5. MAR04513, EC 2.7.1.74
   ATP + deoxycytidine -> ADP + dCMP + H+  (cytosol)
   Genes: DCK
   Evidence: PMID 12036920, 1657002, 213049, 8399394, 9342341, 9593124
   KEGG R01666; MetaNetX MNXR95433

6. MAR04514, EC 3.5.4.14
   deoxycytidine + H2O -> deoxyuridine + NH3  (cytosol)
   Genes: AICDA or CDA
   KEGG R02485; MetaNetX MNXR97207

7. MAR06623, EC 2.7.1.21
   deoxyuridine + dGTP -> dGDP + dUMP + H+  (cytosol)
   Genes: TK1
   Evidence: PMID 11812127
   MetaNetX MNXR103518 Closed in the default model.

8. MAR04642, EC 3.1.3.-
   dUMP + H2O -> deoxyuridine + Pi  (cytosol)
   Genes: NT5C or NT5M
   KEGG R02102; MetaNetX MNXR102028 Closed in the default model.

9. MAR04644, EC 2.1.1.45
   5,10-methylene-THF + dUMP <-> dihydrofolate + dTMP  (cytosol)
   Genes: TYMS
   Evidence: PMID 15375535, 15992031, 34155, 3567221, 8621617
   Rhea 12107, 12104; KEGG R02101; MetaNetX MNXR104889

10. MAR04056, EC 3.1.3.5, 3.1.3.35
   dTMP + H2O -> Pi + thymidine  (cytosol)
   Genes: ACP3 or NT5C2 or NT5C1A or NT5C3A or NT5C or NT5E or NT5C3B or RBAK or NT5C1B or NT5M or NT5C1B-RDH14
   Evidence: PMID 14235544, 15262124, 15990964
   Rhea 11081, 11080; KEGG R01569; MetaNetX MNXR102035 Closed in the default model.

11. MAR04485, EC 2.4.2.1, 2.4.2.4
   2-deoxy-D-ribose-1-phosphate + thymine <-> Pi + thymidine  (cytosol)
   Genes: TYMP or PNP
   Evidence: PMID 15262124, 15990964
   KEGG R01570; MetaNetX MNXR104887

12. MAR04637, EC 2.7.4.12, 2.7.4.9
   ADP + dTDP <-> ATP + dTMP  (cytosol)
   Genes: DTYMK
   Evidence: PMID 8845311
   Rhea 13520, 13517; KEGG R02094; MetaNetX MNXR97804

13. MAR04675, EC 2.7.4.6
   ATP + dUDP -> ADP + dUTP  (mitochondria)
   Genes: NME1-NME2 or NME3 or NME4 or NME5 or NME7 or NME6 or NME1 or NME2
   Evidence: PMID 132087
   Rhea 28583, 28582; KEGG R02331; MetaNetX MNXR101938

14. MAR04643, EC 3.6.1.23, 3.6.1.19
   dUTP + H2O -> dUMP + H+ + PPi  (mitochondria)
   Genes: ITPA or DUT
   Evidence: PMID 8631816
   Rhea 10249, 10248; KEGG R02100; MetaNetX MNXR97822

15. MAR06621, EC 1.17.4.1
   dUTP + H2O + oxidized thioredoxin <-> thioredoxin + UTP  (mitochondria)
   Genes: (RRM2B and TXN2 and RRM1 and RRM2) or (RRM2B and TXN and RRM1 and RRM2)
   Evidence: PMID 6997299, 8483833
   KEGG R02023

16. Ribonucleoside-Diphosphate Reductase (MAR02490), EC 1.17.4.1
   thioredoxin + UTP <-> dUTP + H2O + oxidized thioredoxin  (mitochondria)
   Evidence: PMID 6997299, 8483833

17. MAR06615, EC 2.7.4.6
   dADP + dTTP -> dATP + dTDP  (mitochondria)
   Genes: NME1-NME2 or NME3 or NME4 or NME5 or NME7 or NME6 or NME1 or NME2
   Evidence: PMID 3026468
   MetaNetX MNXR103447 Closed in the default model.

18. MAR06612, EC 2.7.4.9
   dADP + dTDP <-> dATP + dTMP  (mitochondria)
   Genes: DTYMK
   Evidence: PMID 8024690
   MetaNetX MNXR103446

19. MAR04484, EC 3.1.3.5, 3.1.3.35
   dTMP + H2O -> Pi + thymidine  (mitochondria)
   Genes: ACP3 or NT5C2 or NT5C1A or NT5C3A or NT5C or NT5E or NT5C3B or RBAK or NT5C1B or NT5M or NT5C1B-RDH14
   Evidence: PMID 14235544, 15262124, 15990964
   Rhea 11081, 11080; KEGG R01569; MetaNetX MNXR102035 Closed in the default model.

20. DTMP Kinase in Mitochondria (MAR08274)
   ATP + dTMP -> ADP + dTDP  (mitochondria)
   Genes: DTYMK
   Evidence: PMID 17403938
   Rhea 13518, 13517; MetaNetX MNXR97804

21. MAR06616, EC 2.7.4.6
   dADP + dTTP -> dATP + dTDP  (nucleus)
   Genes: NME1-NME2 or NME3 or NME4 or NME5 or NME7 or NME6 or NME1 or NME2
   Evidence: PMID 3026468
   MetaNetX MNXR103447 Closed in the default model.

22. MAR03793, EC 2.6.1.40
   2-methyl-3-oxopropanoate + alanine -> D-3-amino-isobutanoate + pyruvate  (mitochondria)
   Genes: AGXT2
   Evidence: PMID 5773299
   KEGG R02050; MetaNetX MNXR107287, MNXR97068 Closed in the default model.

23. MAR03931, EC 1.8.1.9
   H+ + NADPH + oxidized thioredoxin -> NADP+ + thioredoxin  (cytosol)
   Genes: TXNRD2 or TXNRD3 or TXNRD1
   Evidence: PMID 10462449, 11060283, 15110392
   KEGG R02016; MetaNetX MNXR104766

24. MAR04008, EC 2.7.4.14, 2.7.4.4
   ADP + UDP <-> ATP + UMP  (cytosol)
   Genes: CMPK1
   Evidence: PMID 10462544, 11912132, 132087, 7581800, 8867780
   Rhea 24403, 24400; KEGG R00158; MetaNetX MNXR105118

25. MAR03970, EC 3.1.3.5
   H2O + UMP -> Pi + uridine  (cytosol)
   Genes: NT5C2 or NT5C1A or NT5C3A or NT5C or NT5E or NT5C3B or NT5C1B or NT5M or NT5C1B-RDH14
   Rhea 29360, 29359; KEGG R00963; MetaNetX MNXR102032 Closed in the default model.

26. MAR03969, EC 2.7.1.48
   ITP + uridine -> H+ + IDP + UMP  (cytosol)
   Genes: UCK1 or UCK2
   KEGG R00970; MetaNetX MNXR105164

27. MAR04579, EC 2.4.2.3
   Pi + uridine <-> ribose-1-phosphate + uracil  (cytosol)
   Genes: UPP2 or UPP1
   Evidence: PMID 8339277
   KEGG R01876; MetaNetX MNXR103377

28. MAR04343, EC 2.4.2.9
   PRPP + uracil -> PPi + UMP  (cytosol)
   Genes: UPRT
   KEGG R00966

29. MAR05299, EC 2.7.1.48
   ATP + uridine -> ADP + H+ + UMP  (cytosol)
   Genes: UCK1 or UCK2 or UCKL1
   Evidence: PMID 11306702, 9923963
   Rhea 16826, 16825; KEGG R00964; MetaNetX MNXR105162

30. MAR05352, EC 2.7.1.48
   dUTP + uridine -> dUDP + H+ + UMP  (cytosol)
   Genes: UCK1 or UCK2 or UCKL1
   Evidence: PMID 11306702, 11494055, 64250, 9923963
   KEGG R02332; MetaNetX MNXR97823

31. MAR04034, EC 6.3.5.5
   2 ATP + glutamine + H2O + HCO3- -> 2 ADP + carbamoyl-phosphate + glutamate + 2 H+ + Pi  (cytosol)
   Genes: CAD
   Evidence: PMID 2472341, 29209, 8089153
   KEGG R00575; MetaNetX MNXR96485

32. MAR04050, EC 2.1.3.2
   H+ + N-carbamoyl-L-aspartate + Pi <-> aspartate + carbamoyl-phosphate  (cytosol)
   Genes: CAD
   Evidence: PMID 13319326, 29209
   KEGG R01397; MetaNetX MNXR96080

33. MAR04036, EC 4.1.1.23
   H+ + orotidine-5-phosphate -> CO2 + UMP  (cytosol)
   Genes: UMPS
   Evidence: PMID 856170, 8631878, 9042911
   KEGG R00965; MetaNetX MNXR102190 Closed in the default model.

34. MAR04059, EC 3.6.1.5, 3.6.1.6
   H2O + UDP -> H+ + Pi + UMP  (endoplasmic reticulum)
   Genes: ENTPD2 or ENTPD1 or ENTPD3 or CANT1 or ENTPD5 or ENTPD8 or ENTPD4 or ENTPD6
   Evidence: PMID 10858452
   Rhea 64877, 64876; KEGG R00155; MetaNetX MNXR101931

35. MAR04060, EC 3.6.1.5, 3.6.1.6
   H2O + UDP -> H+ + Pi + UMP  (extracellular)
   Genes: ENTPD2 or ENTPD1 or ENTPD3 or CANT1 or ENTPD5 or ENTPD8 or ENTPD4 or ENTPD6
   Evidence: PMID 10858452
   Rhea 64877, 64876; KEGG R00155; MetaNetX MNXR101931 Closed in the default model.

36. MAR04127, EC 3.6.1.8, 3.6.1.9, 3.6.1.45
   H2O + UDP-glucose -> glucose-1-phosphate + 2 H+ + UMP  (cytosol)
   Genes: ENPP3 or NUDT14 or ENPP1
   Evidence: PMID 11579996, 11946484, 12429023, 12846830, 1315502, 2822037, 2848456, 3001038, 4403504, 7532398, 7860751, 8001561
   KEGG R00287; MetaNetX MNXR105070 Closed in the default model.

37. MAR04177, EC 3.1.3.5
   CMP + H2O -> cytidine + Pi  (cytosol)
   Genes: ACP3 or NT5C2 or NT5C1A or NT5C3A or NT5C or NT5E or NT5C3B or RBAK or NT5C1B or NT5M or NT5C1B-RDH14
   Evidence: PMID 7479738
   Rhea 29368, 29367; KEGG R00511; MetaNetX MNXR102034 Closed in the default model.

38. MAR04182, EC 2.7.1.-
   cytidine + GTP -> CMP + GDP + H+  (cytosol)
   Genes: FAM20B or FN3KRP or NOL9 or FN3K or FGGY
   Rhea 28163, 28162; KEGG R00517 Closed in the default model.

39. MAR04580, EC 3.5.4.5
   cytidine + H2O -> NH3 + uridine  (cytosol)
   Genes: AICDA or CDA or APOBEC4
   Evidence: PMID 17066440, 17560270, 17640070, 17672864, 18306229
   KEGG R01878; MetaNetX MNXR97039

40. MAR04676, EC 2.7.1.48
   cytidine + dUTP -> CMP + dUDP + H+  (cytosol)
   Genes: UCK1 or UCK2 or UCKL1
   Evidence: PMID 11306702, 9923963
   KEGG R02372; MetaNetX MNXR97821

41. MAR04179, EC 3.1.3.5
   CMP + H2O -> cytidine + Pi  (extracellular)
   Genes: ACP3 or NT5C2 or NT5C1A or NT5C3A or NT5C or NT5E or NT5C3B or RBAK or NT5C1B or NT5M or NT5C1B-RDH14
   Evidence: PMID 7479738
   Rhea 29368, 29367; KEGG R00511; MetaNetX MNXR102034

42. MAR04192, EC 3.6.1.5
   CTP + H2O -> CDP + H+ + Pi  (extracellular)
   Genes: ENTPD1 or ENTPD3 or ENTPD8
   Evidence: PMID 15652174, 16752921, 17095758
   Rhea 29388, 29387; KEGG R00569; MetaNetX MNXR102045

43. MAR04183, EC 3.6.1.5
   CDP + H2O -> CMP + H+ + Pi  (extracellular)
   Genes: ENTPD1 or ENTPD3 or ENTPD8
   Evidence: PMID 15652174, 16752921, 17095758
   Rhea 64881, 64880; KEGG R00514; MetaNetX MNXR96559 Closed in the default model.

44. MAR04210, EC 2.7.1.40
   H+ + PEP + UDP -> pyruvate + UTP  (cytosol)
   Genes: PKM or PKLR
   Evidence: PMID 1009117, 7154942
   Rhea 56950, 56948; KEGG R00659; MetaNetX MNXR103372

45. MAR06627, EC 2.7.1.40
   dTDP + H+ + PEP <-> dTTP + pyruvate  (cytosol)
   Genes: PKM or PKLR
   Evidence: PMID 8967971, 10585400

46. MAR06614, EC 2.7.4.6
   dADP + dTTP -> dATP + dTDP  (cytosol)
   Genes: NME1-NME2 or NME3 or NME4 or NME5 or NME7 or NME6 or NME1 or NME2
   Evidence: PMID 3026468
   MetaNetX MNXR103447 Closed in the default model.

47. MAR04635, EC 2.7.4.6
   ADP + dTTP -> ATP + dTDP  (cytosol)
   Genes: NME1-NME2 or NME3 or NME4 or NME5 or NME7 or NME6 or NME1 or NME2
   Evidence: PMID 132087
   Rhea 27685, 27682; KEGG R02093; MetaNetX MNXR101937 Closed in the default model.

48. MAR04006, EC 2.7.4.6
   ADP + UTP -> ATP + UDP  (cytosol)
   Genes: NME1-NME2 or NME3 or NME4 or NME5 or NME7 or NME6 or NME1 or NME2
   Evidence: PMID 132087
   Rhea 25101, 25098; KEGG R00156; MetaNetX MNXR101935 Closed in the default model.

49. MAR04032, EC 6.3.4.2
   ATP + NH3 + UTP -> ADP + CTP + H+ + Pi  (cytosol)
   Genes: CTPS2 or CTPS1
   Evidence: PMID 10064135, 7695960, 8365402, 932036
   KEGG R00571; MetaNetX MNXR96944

_ _ _ _ _ _ _

ASSIGNED TASK :: Within the entries above, find the string "oxidized" and return each line that holds it.

RESPONSE ::
   dUTP + H2O + oxidized thioredoxin <-> thioredoxin + UTP  (mitochondria)
   thioredoxin + UTP <-> dUTP + H2O + oxidized thioredoxin  (mitochondria)
   H+ + NADPH + oxidized thioredoxin -> NADP+ + thioredoxin  (cytosol)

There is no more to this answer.